Hukum Meninggalkan Istri

Lelaki yang sudah berkeluarga bertanggung jawab terhadap istri yang sudah ia nikahi. Nafkah lahir dan batin termasuk perhatian terhadap din keluarganya karena ini menyangkut terhadap kehidupan di akhirat nanti. Alloh berfirman :
يَا أَيُّهَا الَّذِينَ آَمَنُوا قُوا أَنْفُسَكُمْ وَأَهْلِيكُمْ نَارًا وَقُودُهَا النَّاسُ وَالْحِجَارَةُ عَلَيْهَا مَلَائِكَةٌ غِلَاظٌ شِدَادٌ لَا يَعْصُونَ اللَّهَ مَا أَمَرَهُمْ وَيَفْعَلُونَ مَا يُؤْمَرُونَ
Hai orang-orang yang beriman, peliharalah dirimu dan keluargamu dari api neraka yang bahan bakarnya adalah manusia dan batu; penjaganya malaikat-malaikat yang kasar, keras, dan tidak mendurhakai Allah terhadap apa yang diperintahkan-Nya kepada mereka dan selalu mengerjakan apa yang diperintahkan  [attahrim : 6]

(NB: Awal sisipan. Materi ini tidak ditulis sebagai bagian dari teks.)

Genes (198): SNRPD1, HNRNPR, ATP5F1A, NDUFA13, GSTP1, H2AZ1, RPS5, ADIRF, SEM1, PSMB6, SLIRP, LSM4, H2AZ2, LDHA, XAGE2, SPINT1, TUBA1B, TSC22D1, AURKAIP1, MPC2, BCAM, HSPE1, PTTG1, GSTO1, PSMD7, ARL6IP1, ATP5IF1, COX5A, HMGB2, PRELID1, RPS16, APLP2, DCXR, PERP, PSMA3, MT-CYB, PFN1, PPP1CA, PHLDA2, HMGA1, IDH2, HNRNPA1, IFI6, ATP5F1B, PDLIM1, BEX3, SOD1, MBNL3, TSTD1, LSM7, SNRPF, AKR1B1, PTGES3, COX7A2, ISCU, RPS12, CDC20, LY6E, TSPAN13, HMGB1, MT2A, HNRNPA3, KRT8, RPL8, PEG10, FBN2, PRDX2, CD24, TECR, SLC25A5, LSM5, OAZ1, MRFAP1, NASP, CENPF, KRT18, HSP90AA1, CCNB1, TXN, ATP5MC3, DSP, PSMA2, TCEAL9, PAGE4, CCNB2, HMGN1, GGH, EFEMP1, RPS17, TOMM6, HMGN3, NPM1, BIRC5, ERH, ERP29, ATP5F1C, PSMB7, ALDH7A1, NUCKS1, SMAGP, HSP90AB1, TRMT112, CMTM6, RBBP7, DBI, PSMB1, SNRPE, ATP5MG, TPI1, PDIA6, LMNA, PSMB3, RPS3, PEBP1, ENO1, PARP1, JPT1, MGST3, RBM8A, HMGN2, ANXA5, HSPD1, MT-ATP6, RPL10A, PTMA, HINT1, CLDN4, VGLL1, PSMB2, RPL17, ADI1, SRSF3, ISYNA1, PKIB, STMN1, PMVK, CDKN3, ANP32A, CALM1, PSMA6, ANP32B, COXFA4, COMT, HNRNPC, MT-ND2, LSM3, RPS21, KRT19, SLC27A2, HNRNPK, MT-ND4, CACYBP, GGCT, PSMA4, PEG3, DUSP9, H3-3B, DEK, POLR2L, KRT7, RPA3, RPL7A, PRDX5, PSMA1, PSMA7, BSG, NFE2L3, NDUFB9, FXYD3, SFPQ, RAN, SNRPB, SNRPG, TOP2A, LDHB, COX6A1, MT-CO1, GNAS, XAGE3, SLC39A1, ECH1, MT-ND1, PRDX1, SPINT2, XRCC6, HNRNPDL, CKS1B, COX8A, HNRNPD, RPSA, MT-CO3, MESD, GCSH, MT-CO2, CHCHD2, HNRNPA2B1, FAM3B, DNMT1
Column: media-1.xlsx-Table_S2-Unnamed_5

Genes (199): PCNA, RPS16, RPS15A, RACK1, EEF1G, ANAPC11, RPS19, CDC20, PA2G4, RPL9, RPS10, CENPW, COX8A, RPL7, RPS21, SNRPD1, NDUFA11, HMGB2, H2AZ1, RPL24, NME1, RPL14, PRDX2, RPS2, PSMA7, SNRPF, RPS5, CKS2, TYMS, YWHAH, GSTO1, CHCHD2, RPS6, TUBA1B, UBE2C, RPS25, S100A11, PPIA, RPSA, CKS1B, RPL22, RPL13A, RPA3, RPL4, LSM3, UBB, MIF, NDUFB2, VGLL1, MT2A, RPL11, RPL3, CDK1, RPL27A, HMGA1, GCSH, SLC25A5, DCXR, AKR1B1, CCNA2, RPS27, RPS20, RPS12, RPL6, RPS13, CALM2, ENO1, RPL7A, RPL35A, RPL36, ATP5MF, PCLAF, STMN1, RPL19, XAGE2, GAPDH, PSMB6, RPS24, UBA52, EEF1B2, SIVA1, PSMA4, RPL13, CENPN, SNRPD2, PTGES3, RPLP2, RPL29, LSM4, PTMA, SLIRP, GSTP1, TXN, RPS18, ATP5IF1, RPS9, LDHB, RPL37A, CENPX, RPL34, UQCRQ, TMA7, RPLP0, HSPE1, PRDX1, FAU, RPS3, GGCT, NACA, PFN1, ANXA5, TUBB4B, ATP5MC3, UQCR10, UQCRH, HINT1, BEX3, RPL35, RPL32, NPM1, RPS8, RAN, RPL10, RPL27, RPS4X, CCNB1, UBE2T, KRT7, H3-3A, LSM5, RPL39, TUBB, RPL37, RPL38, CCNB2, RPS17, RPL23, POLR2L, NUSAP1, RPLP1, HNRNPA1, YBX1, NDUFS5, HMGN2, RPL12, RPS26, TMSB10, RPL18, RPL31, FTH1, RPS27A, RPS15, RANBP1, ATP5ME, RPS3A, RPL26, NDUFA6, RPL28, RPL17, DUT, MAD2L1, COX5A, ATP5MG, DBI, PAGE4, RPS23, CACYBP, RPS14, PTTG1, RPL10A, RPL21, SNRPE, XAGE3, RPS29, RPS28, PHLDA2, RPL15, SNRPG, TK1, RPL36A, TUBA1C, RPL30, PRELID1, NME2, ATP5MC1, RPL8, RPL18A, RPL5, TPI1, RPS7, COXFA4, SOD1, TRMT112, TOMM6, RPL23A, HMGB1, BIRC5, COX7C, RPL41
Column: media-1.xlsx-Table_S2-Unnamed_6

Genes (195): FABP5, UCP2, MT-CO1, MKNK1, CHCHD10, CD53, FTH1, NICOL1, ITGB2, FCER1G, CD59, SAT1, FCGR1A, HSPA1A, CST3, C3AR1, HMOX1, UQCR11, MS4A6A, ARRB2, B2M, MS4A4A, RAB32, NPL, FTL, RGCC, OTOA, MAF, SCIN, ATP5F1E, LYVE1, RBPJ, SNX2, ANKH, AIF1, ASAH1, HPGDS, RENBP, TPP1, LY96, SNX6, LAIR1, SCN9A, LGMN, BLVRA, SNX3, ARHGDIB, LIPA, TYROBP, S100A4, C2, LAPTM5, SIGLEC1, CD37, HSPB1, SELENOP, HNMT, ARPC3, BMP2K, CCR1, CREG1, RNF130, CSF1R, EGFL7, MCOLN1, ATP6V1F, PLEK, RNASEK, IGFBP4, CSTB, CALM3, MT-ATP6, DAB2, ATP6V0C, BLVRB, ATP6V0B, SLC18B1, RNASE6, KLF2, MGST2, RNASET2, SLCO2B1, GLUL, ATP6AP2, TPM3, NCF4, MARCKS, HCST, GABARAP, EIF1, ALOX5AP, PYGL, CD163, DUSP1, FCGRT, GADD45B, RNF13, CCL4, RASSF4, GNAI2, AP1S2, APLP2, NCKAP1L, CTSL, SDCBP, C1QC, RGS10, FCGR2A, TLR4, C1QA, IFI16, NPC2, S100A9, SPP1, SH3BGRL3, EFHD2, CD63, IGSF6, CD99, GPNMB, C1QB, PLTP, CCL3, GMFG, NINJ1, CTSC, CORO1A, CTSB, MEF2C, STX7, TREM2, A2M, PTMS, MT-ND2, FOLR2, CD5L, TIMP2, PLD3, FAM20A, GLIPR1, IGF1, HLA-A, CYBB, ATP1B1, MAFB, MFSD1, CAPZB, BST2, PMP22, ADAM9, MRC1, ACTB, CYBA, PLA2G7, HLA-B, SPI1, HLA-E, EVI2A, UBC, CD36, CD68, CTSZ, SRGN, TMSB4X, VSIG4, BRI3, TM2D2, GPR34, LST1, PFDN5, LY86, KCTD12, CLTC, PYCARD, IFITM2, GYPC, COLEC12, SH3BGRL, CD14, ATOX1, KLF6, ITM2B, ADAP2, TUBA1A, GRN, CTSS, RNASE1, ABCG2, CCL2, RAP2B, CTSD, NOP10, F13A1, RTN4, TMIGD3
Column: media-1.xlsx-Table_S2-Unnamed_7

Genes (192): CHN1, PAG1, LAPTM4A, COL6A1, PITX2, COLEC10, MT1E, CLEC11A, GJC1, LAMA2, CALR, GUCY1B1, P4HB, TAGLN, PHACTR2, TPM4, VIM, TGFB3, NME4, LIMD2, AKAP12, EFEMP2, CALU, ITGA9, ANXA6, BGN, MT-CYB, MARCKSL1, FRZB, THY1, MYL9, TMEM141, LAMB2, MT-ATP6, BAMBI, HTRA3, SEMA6D, TJP1, CD248, EDNRB, SFRP1, ZEB2, CKAP4, VASN, PDLIM7, COL4A1, KCNK3, SNAI2, MARCKS, ITGB1, CTHRC1, TPM2, RHOC, CCDC102B, LHFPL6, IFITM3, COL5A2, TXNIP, ITM2C, CAVIN2, MYL12A, PCDH18, MAP4K4, EBF1, PCOLCE, PTPRD, PLA2G2A, CD81, COL4A2, MEST, COL6A3, CD9, CCDC3, NID2, WNT6, MT-CO3, HSP90B1, COX4I2, LIPG, SDC2, MFGE8, COL1A1, PDLIM5, TGFB1I1, PDGFRB, MT-CO1, TFPI, NES, HIGD1B, EZR, CALD1, SPATS2L, TUBA1A, MCAM, CD99, COL4A5, TPPP3, AGTR1, OLFM2, MAGED2, GJA4, ADAMTS9, CYBA, NID1, TPM1, EMILIN2, FERMT2, COL6A2, MAP1B, FKBP10, COLEC11, TMEM35B, NR2F1, ITGA1, GUCY1A2, EGFL6, PTMS, PPP1R14A, GUCY1A1, SQLE, COL3A1, CAV1, CD63, ADAMTS18, SEPTIN7, LIMS1, PHLDA1, DBNDD2, NOTCH3, MT-ND4, PXDN, HES4, POSTN, VAMP5, COXFA4L2, FN1, CCDC92, B2M, COL1A2, MYO1B, SERPINH1, VCAN, KCNK6, EPB41L2, REN, TBX2, GNG11, OAZ2, CCDC68, TACC1, CAMK2N1, GPR183, GATM, PPIB, SEPTIN11, EGFLAM, MEF2C, FLT1, HGF, IGFBP7, CRIP2, DLK1, CAVIN3, NT5DC2, GPC3, GAS6, MDK, WFDC1, ID4, TIMP1, CRIP1, LAMC3, LURAP1L, NICOL1, ACTA2, PLAGL1, MT-CO2, CCND1, HSPB1, SPARC, LGALS1, PTN, AREG, TMSB4X, H2AJ, PLAC9, EMILIN1, WNT2, RERG, DCN, FAM162B, STOM
Column: media-1.xlsx-Table_S2-Unnamed_8

Genes (193): ACSS1, ARGLU1, SSBP3, MYORG, MAP3K13, NIBAN2, DAG1, LRP2, NCOA3, RBM47, MYOF, TINAGL1, PTPRF, NHLRC3, DUSP9, TCEAL9, HOOK2, IDH1, AGL, TENM3, TFRC, PHLDA2, SLC22A11, ATP6V1C2, EPHB4, SLC2A1, ARHGAP23, RPL37, FSTL1, NF1, OLR1, FBN2, PARP1, SLC60A2, LAMA5, NKTR, TFAP2A, MT-ND5, STARD10, ITGB4, PDE4DIP, MLLT1, MORC4, BRD4, ADIRF, EFEMP1, CD24, APP, TCAF1, MT-ND6, SLC43A2, GTF2I, KRT18, DSC3, SMARCA2, AAK1, MT-CYB, POLR2J3, TLE4, FBN1, DSC2, PBX1, ITGB5, ALDH7A1, CSF3R, MT-ND3, RASA1, DSG2, MT-ATP6, NUFIP2, SF1, XAGE3, GNAS, HIC2, FOSB, DOCK9, SYT7, SP6, HMGN3, AZIN1, MYH10, PEG10, MET, APLP2, CLIP1, SPINT2, DYNLL2, UTRN, TRIM33, NRK, ANXA1, SRSF5, NFE2L3, MSI2, TMT1A, SLC26A2, FRMD6, VWA1, KDM5B, DOCK8, KANK1, MPP7, ZFAT, EML4, DDB1, FRMD4A, ADGRG1, ISYNA1, FOXO4, MBNL3, UBE2H, SPINT1, RSRP1, CD46, MT-CO3, CCNL1, TFCP2L1, FOXP1, DDX17, MT-ND2, ERVH48-1, ITGA6, MT-CO2, ADAMTS6, RAB11FIP4, RERE, ARID3A, DNMT1, CTNND1, TFDP2, DLG5, CDCA7, USP53, S100A11, ITIH5, NUDT4, TMEM150C, PAGE4, CMYA5, RBM39, MT-ND1, ERVW-1, ADAMTSL4, MPHOSPH8, LGR4, MMP14, USP25, CLIC3, MT-ND4, SLC13A4, SIGLEC6, CEMIP2, LGR5, CRIM1, HNRNPA2B1, TAF1D, IFI6, PNISR, TMEM245, CDH1, YAP1, CROT, JUND, PTPN14, AKAP9, FUS, DLG1, GRHL1, ECHDC2, BSG, DSP, FAM120A, FAM184A, WSB1, SYNE2, MT-CO1, N4BP2L2, BCAM, SERINC2, EGFR, LRP5, SLC38A1, GRAMD2A, BMP7, PSAP, CRYBG1, SEMA6A, MT-ND4L, LAMC1, CDKN1C, TGM2, PEG3, TBL1X
Column: media-1.xlsx-Table_S2-Unnamed_9

Genes (189): LAMA2, MT-CYB, IFITM3, FLNA, DPP4, CREB3L1, IFITM2, MT-ATP6, HGF, CFD, IGFBP3, FSTL1, DDX17, MYH10, B2M, PMP22, FRZB, HAPLN1, PTGDS, MT-CO1, NFKBIZ, PPIC, TCF21, SOCS3, CKAP4, APOE, MT-ND4, TMSB4X, PLAGL1, MMP23B, CTHRC1, COL4A2, TGFBI, TIMP3, VTN, MFAP4, TGFBR3, DES, LAMB2, TCF4, ARGLU1, IGF2BP2, TXNIP, EPB41L2, SERPINH1, LIFR, ADGRA2, GSN, SLC16A10, PDLIM5, DIPK2A, FKBP10, COL6A2, MT-ND2, MT-CO2, MT-CO3, ADAM12, MAN1A1, NID2, PAMR1, MMP2, PLAC9, SEMA6D, OGN, SVEP1, MT-ND5, TIMP1, LTBP1, PLTP, ENPP1, RND3, TMEM106B, CCDC80, RAP2B, JUNB, CRISPLD2, OLFML3, NFIA, LMO7, EMILIN1, CCDC144A, PTK7, SPARC, DLK1, LRP1, BAMBI, NR2F1, SLC18A3, AEBP1, IL6ST, CDH11, CLMP, CXCL14, GJA1, CD36, MGP, SCD, RRBP1, RBMS3, LGALS1, COL3A1, FBLN1, COL6A1, COL16A1, AHNAK, RUNX1T1, CALD1, PDPN, COL14A1, COL6A3, ISM1, CCN1, COL5A2, CHN1, PLOD2, FN1, LUM, PCOLCE, STC1, GPC3, CADM3, SRPX, F3, MEST, MT-ND3, WSB1, TBX2, PHACTR2, MAP1B, FBLN5, RSPO3, CHD9, PDGFRA, HLA-A, HAND2, IL1R1, ZEB2, PALLD, KCTD12, VCAM1, BMP5, FMOD, MDK, PITX2, COL4A1, COL1A2, SPON1, ENPP2, SON, IQGAP2, COL1A1, MATN2, COL21A1, FBLN2, CD248, LTBP4, NID1, IGDCC4, EGFL6, SERPINE2, MRC2, SPTBN1, VCAN, VIM, PRLR, ADAMTS1, ITGA1, ATP1B1, HLA-B, MARCKS, NRP2, COL15A1, MAGED2, PCDH10, DKK1, PLPP3, FADS2, DCN, TNNT2, COL5A1, SLIT2, DIO3, CCND2, LOXL1, WNT2, ADAMTS5, TTC3, MFAP2, MT-ND1
Column: media-1.xlsx-Table_S2-Unnamed_10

Penulis alwajiz menerangkan ayat di atas dengan berkata : gerakkan dirimu dan keluarga untuk senantiasa melakukan amal yang mendekatkan diri kepada Alloh dan jauhkan dirimu dan keluargamu dari perbuatan maksiat.
Terkadang seorang suami meninggalkan istri. Hal itu terjadi mungkin karena tugas atau meninggalkannya tanpa alasan yang bisa dimaklumi sehingga istri terlantar karena tidak mendapat tiga nafkah yang disebut di atas.
Untuk alasan tugas, maka Umar bin Khothob pernah mengaturnya. Hal ini terjadi ketika Umar bin Khothob mengadakan ronda yang merupakan kebiasaannya setelah menjabat sebagai kholifah. Didapatinya wanita bersenandung :
تطاول هذا الليل واسود جانبه     وطال علي ا ن لا خليل الاعبه
والله لولاخشية الله وحده     لحرك من هذا السرير جوانبه
ولكن ربي والحياء يكفني      واكرم بعلى ا ن توطا مراكبه
Malam ini begitu panjang dan terasa gelap di sekelilingnya
Lama aku alami, tanpa teman yang aku bisa bercanda dengannya
Demi Alloh ! kalau bukan karena takut kepada Alloh semata
Sungguh akan bergoyang kaki – kaki ranjang ini karenanya
Akan tetapi robku dan rasa malu yang menjagaku
Akan tetapi ternyata onta lebih diutamakan untuk dikendarai suamiku daripada diriku
Umar tahu bahwa wanita ini memendam rindu yang luar biasa terhadap suaminya sementara suami pergi bertugas sebagai mujahid yang tak kunjung pulang. Umarpun buru-buru pulang untuk menanyakan kepada Hafshoh tentang berapa lama wanita tahan ditinggalkan oleh suami. Maka dijawab oleh Hafshoh : 6 bulan. Akhirnya Umar menetapkan batas waktu maksimal penugasan mujahid adalah 6 bulan.
Lain halnya dengan suami yang meninggalkan istri tanpa alasan. Maka rosululloh shollallohu alaihi wasallam memberi aturan :
عَنْ أَبِي هُرَيْرَةَ رضي الله عنه قَالَ: قَالَ رَسُولُ اَللَّهِ صلى الله عليه وسلم اَلْيَدِ اَلْعُلْيَا خَيْرٌ مِنْ اَلْيَدِ اَلسُّفْلَى, وَيَبْدَأُ أَحَدُكُمْ بِمَنْ يَعُولُ. تَقُولُ اَلْمَرْأَةُ  أَطْعِمْنِي, أَوْ طَلِّقْنِي   رَوَاهُ اَلدَّارَقُطْنِيُّ
Dari Abu Hurairah Radliyallaahu 'anhu bahwa Rasulullah Shallallaahu 'alaihi wa Sallam bersabda : Tangan yang di atas lebih baik dari tangan yang di bawah, hendaklah seseorang di antara kamu mulai (memberi nafkah) kepada orang yang menjadi tanggungannya. Para istri boleh berkata : Berikan aku makan atau ceraikan aku  [HR Daruquthni]
Walhasil wanita boleh menuntut cerai dalam kondisi seperti ini.